### DATA FOR THIS EXERCISE ###

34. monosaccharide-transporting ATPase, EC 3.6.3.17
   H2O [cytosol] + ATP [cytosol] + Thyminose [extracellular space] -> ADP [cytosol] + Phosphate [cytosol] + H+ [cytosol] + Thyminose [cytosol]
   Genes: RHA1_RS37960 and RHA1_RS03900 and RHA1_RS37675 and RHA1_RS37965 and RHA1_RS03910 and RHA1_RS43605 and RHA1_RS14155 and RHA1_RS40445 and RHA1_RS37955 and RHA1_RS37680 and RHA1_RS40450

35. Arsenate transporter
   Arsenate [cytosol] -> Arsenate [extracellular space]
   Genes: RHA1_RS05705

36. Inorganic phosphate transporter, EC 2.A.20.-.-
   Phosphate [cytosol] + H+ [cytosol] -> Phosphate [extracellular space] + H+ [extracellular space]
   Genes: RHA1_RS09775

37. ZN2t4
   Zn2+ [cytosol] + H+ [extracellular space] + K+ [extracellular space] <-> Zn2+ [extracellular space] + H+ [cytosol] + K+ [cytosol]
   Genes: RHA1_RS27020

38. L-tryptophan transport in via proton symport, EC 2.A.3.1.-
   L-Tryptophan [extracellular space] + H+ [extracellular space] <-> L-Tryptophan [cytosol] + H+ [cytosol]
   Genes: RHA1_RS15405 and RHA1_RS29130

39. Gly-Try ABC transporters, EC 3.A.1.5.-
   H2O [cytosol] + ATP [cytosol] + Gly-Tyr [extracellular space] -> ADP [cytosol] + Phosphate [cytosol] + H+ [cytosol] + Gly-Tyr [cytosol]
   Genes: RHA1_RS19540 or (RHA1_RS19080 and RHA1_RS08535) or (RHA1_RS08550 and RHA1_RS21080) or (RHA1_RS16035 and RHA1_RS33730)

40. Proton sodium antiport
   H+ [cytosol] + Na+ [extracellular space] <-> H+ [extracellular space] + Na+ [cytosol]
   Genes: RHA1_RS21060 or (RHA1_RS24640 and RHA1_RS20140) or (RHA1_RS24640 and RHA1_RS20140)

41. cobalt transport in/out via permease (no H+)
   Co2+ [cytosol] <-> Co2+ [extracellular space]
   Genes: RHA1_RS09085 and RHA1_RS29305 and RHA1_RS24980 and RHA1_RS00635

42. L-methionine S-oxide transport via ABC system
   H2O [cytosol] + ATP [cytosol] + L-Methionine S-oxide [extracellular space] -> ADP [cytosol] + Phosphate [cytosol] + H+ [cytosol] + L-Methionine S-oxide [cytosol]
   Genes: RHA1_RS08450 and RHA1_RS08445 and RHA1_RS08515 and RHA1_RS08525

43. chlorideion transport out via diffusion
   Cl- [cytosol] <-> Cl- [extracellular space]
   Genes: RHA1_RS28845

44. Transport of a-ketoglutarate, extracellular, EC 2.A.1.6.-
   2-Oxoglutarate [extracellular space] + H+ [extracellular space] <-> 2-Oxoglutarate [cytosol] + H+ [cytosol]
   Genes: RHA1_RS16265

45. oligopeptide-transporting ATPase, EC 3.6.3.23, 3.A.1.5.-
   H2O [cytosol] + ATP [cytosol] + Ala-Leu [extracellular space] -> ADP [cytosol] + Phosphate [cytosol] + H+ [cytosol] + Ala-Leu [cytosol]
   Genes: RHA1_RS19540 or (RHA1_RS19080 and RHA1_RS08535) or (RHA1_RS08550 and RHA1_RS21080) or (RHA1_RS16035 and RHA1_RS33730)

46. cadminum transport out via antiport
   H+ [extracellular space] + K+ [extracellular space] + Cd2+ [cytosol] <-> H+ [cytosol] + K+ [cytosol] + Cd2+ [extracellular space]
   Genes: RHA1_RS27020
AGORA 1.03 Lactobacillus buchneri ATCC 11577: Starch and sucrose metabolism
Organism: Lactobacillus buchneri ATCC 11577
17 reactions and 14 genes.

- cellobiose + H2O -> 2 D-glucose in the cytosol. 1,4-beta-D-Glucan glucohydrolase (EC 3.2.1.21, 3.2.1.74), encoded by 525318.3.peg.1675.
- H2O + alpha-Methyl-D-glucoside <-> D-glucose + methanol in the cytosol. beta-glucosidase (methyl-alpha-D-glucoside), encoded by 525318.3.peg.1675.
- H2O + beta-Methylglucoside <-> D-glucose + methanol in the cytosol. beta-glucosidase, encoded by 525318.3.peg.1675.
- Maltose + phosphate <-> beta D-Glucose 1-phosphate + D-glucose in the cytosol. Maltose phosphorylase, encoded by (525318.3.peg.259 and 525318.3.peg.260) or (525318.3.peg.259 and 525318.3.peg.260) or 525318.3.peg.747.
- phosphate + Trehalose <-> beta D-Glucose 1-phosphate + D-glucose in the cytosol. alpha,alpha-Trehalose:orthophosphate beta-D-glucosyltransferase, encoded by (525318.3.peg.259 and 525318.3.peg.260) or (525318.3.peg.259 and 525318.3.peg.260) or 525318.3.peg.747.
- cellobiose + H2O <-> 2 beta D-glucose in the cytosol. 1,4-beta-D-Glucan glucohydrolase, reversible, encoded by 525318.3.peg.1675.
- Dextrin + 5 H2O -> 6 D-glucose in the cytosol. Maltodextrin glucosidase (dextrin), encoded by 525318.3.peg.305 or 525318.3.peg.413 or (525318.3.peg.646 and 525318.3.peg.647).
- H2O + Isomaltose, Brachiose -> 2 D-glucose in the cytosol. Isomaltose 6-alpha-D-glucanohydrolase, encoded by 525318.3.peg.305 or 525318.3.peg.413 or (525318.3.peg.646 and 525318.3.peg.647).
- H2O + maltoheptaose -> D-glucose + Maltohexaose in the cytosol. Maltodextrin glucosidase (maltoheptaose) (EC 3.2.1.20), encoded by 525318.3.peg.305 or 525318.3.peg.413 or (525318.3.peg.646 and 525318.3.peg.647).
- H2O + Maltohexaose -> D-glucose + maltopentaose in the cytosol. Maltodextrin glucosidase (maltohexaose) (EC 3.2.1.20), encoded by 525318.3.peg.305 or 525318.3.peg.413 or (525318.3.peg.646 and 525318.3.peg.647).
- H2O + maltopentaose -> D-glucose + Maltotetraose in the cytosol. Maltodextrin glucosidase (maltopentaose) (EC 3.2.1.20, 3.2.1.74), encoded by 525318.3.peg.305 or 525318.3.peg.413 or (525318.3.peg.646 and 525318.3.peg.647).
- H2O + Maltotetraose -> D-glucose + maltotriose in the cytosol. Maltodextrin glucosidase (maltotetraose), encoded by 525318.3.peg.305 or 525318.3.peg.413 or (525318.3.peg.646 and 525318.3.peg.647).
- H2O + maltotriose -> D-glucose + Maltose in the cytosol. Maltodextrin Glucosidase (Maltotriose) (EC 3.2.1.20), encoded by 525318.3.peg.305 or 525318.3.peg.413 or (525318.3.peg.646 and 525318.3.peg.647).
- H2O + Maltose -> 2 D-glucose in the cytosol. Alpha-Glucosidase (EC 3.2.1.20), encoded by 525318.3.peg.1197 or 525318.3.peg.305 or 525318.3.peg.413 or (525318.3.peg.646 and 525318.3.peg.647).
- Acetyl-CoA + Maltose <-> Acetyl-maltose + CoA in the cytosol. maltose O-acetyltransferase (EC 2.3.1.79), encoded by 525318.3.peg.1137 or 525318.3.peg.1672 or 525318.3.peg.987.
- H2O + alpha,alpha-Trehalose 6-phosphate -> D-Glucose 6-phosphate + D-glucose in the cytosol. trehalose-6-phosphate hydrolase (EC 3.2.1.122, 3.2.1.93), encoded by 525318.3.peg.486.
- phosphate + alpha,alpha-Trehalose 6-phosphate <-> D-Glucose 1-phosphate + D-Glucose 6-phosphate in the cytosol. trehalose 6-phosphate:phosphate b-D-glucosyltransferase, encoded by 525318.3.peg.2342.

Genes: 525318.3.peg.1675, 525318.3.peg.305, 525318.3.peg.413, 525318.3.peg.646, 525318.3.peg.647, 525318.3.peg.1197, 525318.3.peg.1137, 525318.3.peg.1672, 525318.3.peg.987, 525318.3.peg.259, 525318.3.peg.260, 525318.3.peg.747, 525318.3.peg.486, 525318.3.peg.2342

###

EXERCISE: In the entries above, find the line holding "Genes: RHA1_RS21060 or" and the line holding "46. cadminum transport out via antiport"; print both of them and every line between, exactly, and nothing else.

RESULT OF THIS TASK:
   Genes: RHA1_RS21060 or (RHA1_RS24640 and RHA1_RS20140) or (RHA1_RS24640 and RHA1_RS20140)

41. cobalt transport in/out via permease (no H+)
   Co2+ [cytosol] <-> Co2+ [extracellular space]
   Genes: RHA1_RS09085 and RHA1_RS29305 and RHA1_RS24980 and RHA1_RS00635

42. L-methionine S-oxide transport via ABC system
   H2O [cytosol] + ATP [cytosol] + L-Methionine S-oxide [extracellular space] -> ADP [cytosol] + Phosphate [cytosol] + H+ [cytosol] + L-Methionine S-oxide [cytosol]
   Genes: RHA1_RS08450 and RHA1_RS08445 and RHA1_RS08515 and RHA1_RS08525

43. chlorideion transport out via diffusion
   Cl- [cytosol] <-> Cl- [extracellular space]
   Genes: RHA1_RS28845

44. Transport of a-ketoglutarate, extracellular, EC 2.A.1.6.-
   2-Oxoglutarate [extracellular space] + H+ [extracellular space] <-> 2-Oxoglutarate [cytosol] + H+ [cytosol]
   Genes: RHA1_RS16265

45. oligopeptide-transporting ATPase, EC 3.6.3.23, 3.A.1.5.-
   H2O [cytosol] + ATP [cytosol] + Ala-Leu [extracellular space] -> ADP [cytosol] + Phosphate [cytosol] + H+ [cytosol] + Ala-Leu [cytosol]
   Genes: RHA1_RS19540 or (RHA1_RS19080 and RHA1_RS08535) or (RHA1_RS08550 and RHA1_RS21080) or (RHA1_RS16035 and RHA1_RS33730)

46. cadminum transport out via antiport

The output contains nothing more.